── Raw data ──

C10-C20 isoprenoid biosynthesis, bacteria (module M00364, complete in this genome):
Step 1: Dimethylallyl diphosphate + Isopentenyl diphosphate <=> Geranyl diphosphate. Dimethylallyl diphosphate + Isopentenyl diphosphate <=> Diphosphate + Geranyl diphosphate (R01658, EC 2.5.1.1). Catalysed by geranylgeranyl diphosphate synthase, type II: AWQ23_05585.
Step 2: Geranyl diphosphate + Isopentenyl diphosphate <=> trans,trans-Farnesyl diphosphate. Geranyl diphosphate + Isopentenyl diphosphate <=> Diphosphate + trans,trans-Farnesyl diphosphate (R02003, EC 2.5.1.10). Catalysed by geranylgeranyl diphosphate synthase, type II: AWQ23_05585.
Step 3: trans,trans-Farnesyl diphosphate + Isopentenyl diphosphate <=> Geranylgeranyl diphosphate. trans,trans-Farnesyl diphosphate + Isopentenyl diphosphate <=> Diphosphate + Geranylgeranyl diphosphate (R02061, EC 2.5.1.29). Catalysed by geranylgeranyl diphosphate synthase, type II: AWQ23_05585.

Proline biosynthesis, glutamate => proline (module M00015, complete in this genome):
Step 1: L-Glutamate <=> L-Glutamyl 5-phosphate. ATP + L-Glutamate <=> ADP + L-Glutamyl 5-phosphate (R00239, EC 2.7.2.11). Catalysed by glutamate 5-kinase: AWQ23_09085.
Step 2: L-Glutamyl 5-phosphate <=> L-Glutamate 5-semialdehyde. L-Glutamate 5-semialdehyde + Orthophosphate + NADP+ <=> L-Glutamyl 5-phosphate + NADPH + H+ (R03313, EC 1.2.1.41). Catalysed by glutamate-5-semialdehyde dehydrogenase: AWQ23_03080, AWQ23_13030.
Step 3: L-Glutamate 5-semialdehyde <=> (S)-1-Pyrroline-5-carboxylate. L-Glutamate 5-semialdehyde <=> (S)-1-Pyrroline-5-carboxylate + H2O (R03314). Non-enzymatic.
Step 4: (S)-1-Pyrroline-5-carboxylate <=> L-Proline. L-Proline + NADP+ <=> (S)-1-Pyrroline-5-carboxylate + NADPH + H+ (R01251, EC 1.5.1.2). Catalysed by pyrroline-5-carboxylate reductase: AWQ23_09650.

GDP-Man biosynthesis, Fru-6P => GDP-Man (module M01000, complete in this genome):
Step 1: D-Fructose 6-phosphate <=> D-Mannose 6-phosphate. D-Mannose 6-phosphate <=> D-Fructose 6-phosphate (R00772, EC 5.3.1.8). Catalysed by mannose-6-phosphate isomerase: AWQ23_00040, AWQ23_10350.
Step 2: D-Mannose 6-phosphate <=> D-Mannose 1-phosphate (R01818, EC 5.4.2.8). Catalysed by mannose-1-phosphate guanylyltransferase / phosphomannomutase: AWQ23_04910.
Step 3: D-Mannose 1-phosphate <=> GDP-mannose. GTP + D-Mannose 1-phosphate <=> Diphosphate + GDP-mannose (R00885, EC 2.7.7.13). Catalysed by mannose-1-phosphate guanylyltransferase: AWQ23_07125; mannose-1-phosphate guanylyltransferase: AWQ23_07980; mannose-1-phosphate guanylyltransferase / phosphomannomutase: AWQ23_04910.

Cysteine biosynthesis, serine => cysteine (module M00021, complete in this genome):
Step 1: L-Serine <=> O-Acetyl-L-serine. L-Serine + Acetyl-CoA <=> O-Acetyl-L-serine + CoA (R00586, EC 2.3.1.30). Catalysed by serine O-acetyltransferase: AWQ23_08430.
Step 2: O-Acetyl-L-serine + Hydrogen sulfide <=> L-Cysteine. O-Acetyl-L-serine + Hydrogen sulfide <=> L-Cysteine + Acetate (R00897, EC 2.5.1.47). Catalysed by cysteine synthase: AWQ23_01400, AWQ23_05045.

Assimilatory nitrate reduction, nitrate => ammonia (module M00531, complete in this genome):
Step 1: Nitrate <=> Nitrite. Nitrite + H2O + 2 Oxidized ferredoxin <=> Nitrate + 2 Reduced ferredoxin (R00791, EC 1.7.7.2). Catalysed by ferredoxin-nitrate reductase: AWQ23_06750.
Step 2: Nitrite <=> Ammonia. Ammonia + 2 H2O + 6 Oxidized ferredoxin <=> Nitrite + 6 Reduced ferredoxin + 6 H+ (R00790, EC 1.7.7.1). Catalysed by ferredoxin-nitrite reductase: nirA (AWQ23_09310).

CAM (Crassulacean acid metabolism), dark (module M00168, complete in this genome):
Step 1: Phosphoenolpyruvate + CO2 <=> Oxaloacetate. Orthophosphate + Oxaloacetate <=> H2O + Phosphoenolpyruvate + CO2 (R00345, EC 4.1.1.31). Catalysed by phosphoenolpyruvate carboxylase: AWQ23_07250.
Step 2: Oxaloacetate <=> (S)-Malate. (S)-Malate + NAD+ <=> Oxaloacetate + NADH + H+ (R00342, EC 1.1.1.37). Catalysed by malate dehydrogenase: AWQ23_10485.

Proline degradation, proline => glutamate (module M00970, complete in this genome):
Step 1: L-Proline <=> (S)-1-Pyrroline-5-carboxylate. L-Proline + Quinone <=> (S)-1-Pyrroline-5-carboxylate + Hydroquinone (R01253, EC 1.5.5.2). Catalysed by RHH-type transcriptional regulator, proline utilization regulon repressor / proline dehydrogenase / delta 1-pyrroline-5-carboxylate dehydrogenase: AWQ23_05500.
Step 2: (S)-1-Pyrroline-5-carboxylate <=> L-Glutamate 5-semialdehyde. L-Glutamate 5-semialdehyde <=> (S)-1-Pyrroline-5-carboxylate + H2O (R03314). Non-enzymatic.
Step 3: L-Glutamate 5-semialdehyde <=> L-Glutamate. L-Glutamate 5-semialdehyde + NADP+ + H2O <=> L-Glutamate + NADPH + H+ (R13148, EC 1.2.1.88). Catalysed by RHH-type transcriptional regulator, proline utilization regulon repressor / proline dehydrogenase / delta 1-pyrroline-5-carboxylate dehydrogenase: AWQ23_05500.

───

### Instructions for the task
What you return should be the lines from the beginning of the records through the one that contains "Step 1: Dimethylallyl", repeated exactly and with no additions.

### Written solution
C10-C20 isoprenoid biosynthesis, bacteria (module M00364, complete in this genome):
Step 1: Dimethylallyl diphosphate + Isopentenyl diphosphate <=> Geranyl diphosphate. Dimethylallyl diphosphate + Isopentenyl diphosphate <=> Diphosphate + Geranyl diphosphate (R01658, EC 2.5.1.1). Catalysed by geranylgeranyl diphosphate synthase, type II: AWQ23_05585.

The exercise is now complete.